> SOURCE RECORDS:
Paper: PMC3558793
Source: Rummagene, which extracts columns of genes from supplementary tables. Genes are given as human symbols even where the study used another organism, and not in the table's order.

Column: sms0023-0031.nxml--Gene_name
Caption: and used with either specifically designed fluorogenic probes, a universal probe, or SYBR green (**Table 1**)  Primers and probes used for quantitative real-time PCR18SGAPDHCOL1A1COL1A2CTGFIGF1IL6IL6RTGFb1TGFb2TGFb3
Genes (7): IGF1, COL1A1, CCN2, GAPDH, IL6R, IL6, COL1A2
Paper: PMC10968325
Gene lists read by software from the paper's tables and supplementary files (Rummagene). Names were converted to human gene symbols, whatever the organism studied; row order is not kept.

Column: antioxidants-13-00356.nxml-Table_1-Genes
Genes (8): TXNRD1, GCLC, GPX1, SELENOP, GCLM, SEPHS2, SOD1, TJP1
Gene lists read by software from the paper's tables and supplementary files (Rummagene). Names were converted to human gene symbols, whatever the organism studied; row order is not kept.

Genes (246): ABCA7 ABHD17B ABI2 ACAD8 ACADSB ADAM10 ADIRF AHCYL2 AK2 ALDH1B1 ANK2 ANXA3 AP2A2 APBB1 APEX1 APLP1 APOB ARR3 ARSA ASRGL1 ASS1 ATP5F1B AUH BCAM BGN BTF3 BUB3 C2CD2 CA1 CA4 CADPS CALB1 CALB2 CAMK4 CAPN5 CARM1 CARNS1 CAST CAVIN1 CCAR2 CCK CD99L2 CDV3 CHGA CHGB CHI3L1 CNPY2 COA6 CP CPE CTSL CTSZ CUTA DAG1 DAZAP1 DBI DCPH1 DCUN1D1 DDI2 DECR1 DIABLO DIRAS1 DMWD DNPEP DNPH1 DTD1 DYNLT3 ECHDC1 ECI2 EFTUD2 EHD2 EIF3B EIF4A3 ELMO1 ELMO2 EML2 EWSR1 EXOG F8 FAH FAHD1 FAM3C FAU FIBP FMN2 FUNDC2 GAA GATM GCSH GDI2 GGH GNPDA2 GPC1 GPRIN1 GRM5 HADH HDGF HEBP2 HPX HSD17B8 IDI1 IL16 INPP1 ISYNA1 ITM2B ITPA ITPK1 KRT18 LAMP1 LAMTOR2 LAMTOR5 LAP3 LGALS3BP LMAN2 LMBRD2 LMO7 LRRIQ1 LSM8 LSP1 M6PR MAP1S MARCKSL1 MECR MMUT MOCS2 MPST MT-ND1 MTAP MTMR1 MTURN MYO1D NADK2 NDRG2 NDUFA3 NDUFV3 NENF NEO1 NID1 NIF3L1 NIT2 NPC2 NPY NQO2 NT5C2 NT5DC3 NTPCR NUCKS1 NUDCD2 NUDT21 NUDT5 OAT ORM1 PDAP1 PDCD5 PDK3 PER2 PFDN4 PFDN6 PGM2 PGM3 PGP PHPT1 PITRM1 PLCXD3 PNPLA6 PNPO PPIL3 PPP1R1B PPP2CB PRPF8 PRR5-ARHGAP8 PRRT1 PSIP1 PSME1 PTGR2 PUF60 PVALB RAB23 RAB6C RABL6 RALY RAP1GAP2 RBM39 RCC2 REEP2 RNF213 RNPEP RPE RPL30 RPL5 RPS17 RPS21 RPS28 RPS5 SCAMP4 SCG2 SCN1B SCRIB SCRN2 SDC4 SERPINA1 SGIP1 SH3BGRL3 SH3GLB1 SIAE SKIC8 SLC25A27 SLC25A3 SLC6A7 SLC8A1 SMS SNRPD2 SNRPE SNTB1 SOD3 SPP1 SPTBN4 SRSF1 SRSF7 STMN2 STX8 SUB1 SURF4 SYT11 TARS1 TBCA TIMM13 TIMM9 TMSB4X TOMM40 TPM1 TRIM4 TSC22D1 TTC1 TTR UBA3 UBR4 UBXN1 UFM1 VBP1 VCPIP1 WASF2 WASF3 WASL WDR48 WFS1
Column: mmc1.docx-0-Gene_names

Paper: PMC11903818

==

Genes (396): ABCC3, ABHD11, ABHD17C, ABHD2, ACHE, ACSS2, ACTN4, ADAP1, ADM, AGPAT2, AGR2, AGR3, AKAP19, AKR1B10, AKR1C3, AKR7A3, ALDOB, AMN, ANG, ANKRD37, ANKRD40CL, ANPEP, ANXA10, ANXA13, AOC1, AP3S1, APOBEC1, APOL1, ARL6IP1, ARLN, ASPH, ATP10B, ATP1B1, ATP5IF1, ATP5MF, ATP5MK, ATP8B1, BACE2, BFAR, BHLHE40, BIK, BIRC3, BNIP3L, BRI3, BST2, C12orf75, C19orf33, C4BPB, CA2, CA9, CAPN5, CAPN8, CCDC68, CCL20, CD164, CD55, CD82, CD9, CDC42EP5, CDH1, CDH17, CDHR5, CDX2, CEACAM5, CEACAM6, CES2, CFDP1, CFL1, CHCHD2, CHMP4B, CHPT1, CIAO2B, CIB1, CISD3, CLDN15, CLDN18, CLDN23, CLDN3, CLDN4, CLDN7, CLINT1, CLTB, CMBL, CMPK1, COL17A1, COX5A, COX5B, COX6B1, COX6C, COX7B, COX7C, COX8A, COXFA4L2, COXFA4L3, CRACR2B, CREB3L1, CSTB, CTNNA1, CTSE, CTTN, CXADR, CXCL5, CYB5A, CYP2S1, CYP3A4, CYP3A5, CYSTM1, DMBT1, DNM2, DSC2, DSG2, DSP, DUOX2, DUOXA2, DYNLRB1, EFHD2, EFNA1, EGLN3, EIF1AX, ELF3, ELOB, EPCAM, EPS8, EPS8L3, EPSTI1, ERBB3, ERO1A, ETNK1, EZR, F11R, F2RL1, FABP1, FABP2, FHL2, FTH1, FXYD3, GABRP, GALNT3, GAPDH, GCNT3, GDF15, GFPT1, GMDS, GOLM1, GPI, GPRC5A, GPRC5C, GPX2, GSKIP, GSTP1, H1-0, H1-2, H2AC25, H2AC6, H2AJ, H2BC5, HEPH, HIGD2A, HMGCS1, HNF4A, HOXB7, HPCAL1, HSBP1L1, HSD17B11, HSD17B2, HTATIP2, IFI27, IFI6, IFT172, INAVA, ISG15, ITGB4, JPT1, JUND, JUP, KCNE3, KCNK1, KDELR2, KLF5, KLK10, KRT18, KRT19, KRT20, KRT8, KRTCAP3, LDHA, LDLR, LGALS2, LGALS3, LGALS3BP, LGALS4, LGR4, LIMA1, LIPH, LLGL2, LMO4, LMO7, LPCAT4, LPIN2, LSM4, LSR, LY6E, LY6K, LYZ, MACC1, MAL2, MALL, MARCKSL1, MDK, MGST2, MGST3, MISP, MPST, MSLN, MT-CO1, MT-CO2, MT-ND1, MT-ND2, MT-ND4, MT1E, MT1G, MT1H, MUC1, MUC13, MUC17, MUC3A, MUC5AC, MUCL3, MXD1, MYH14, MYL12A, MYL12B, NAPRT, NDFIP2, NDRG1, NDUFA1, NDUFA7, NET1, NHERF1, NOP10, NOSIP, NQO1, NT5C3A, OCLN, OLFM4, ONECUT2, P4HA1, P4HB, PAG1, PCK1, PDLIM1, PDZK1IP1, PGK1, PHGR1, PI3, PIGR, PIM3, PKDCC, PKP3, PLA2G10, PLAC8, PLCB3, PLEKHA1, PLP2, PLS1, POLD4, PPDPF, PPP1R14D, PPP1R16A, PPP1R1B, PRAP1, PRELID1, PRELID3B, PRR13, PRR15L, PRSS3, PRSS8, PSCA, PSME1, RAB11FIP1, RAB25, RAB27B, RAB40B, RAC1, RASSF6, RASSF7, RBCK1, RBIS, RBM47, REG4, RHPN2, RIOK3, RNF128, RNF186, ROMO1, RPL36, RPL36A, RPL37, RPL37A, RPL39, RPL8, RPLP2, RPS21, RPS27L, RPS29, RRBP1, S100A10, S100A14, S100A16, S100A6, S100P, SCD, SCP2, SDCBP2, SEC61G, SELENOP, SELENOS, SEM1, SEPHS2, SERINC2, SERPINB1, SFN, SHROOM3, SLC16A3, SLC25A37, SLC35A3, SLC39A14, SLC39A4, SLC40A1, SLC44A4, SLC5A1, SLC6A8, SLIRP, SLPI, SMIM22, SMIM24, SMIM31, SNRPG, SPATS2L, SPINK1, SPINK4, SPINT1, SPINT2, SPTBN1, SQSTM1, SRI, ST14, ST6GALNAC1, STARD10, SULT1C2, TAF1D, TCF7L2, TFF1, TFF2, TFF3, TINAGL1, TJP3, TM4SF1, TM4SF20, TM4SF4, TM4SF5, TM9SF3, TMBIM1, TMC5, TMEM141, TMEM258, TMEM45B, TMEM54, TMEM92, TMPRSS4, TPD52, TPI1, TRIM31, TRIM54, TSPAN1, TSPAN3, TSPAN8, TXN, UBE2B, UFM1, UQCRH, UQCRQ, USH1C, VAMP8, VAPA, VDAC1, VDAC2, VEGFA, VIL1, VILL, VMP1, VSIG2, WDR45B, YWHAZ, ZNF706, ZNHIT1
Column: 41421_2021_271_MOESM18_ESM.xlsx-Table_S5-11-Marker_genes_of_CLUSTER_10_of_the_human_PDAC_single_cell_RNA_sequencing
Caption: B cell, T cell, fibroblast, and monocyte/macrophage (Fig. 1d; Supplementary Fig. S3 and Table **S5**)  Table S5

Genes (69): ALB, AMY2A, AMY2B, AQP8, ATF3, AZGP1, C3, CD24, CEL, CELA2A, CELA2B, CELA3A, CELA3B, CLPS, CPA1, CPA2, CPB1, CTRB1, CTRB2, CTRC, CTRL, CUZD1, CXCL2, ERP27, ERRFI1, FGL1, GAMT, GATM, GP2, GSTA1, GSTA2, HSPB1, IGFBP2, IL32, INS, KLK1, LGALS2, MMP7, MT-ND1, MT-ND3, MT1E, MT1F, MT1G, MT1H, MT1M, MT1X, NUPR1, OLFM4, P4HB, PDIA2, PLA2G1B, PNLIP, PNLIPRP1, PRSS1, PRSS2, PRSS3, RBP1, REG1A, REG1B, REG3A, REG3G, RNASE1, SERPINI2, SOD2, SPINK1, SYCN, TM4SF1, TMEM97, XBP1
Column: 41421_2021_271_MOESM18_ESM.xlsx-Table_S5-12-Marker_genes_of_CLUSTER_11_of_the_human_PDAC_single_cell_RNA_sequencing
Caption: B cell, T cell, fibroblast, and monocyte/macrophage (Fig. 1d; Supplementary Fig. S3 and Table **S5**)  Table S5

> WORK ITEM: All lines above from the one with "Paper: PMC10968325" to the one with "Genes (8): TXNRD1, GCLC, GPX1, SELENOP, GCLM, SEPHS2, SOD1, TJP1", inclusive, should be copied exactly, and no other lines.

> WRITTEN RESPONSE:
Paper: PMC10968325
Gene lists read by software from the paper's tables and supplementary files (Rummagene). Names were converted to human gene symbols, whatever the organism studied; row order is not kept.

Column: antioxidants-13-00356.nxml-Table_1-Genes
Genes (8): TXNRD1, GCLC, GPX1, SELENOP, GCLM, SEPHS2, SOD1, TJP1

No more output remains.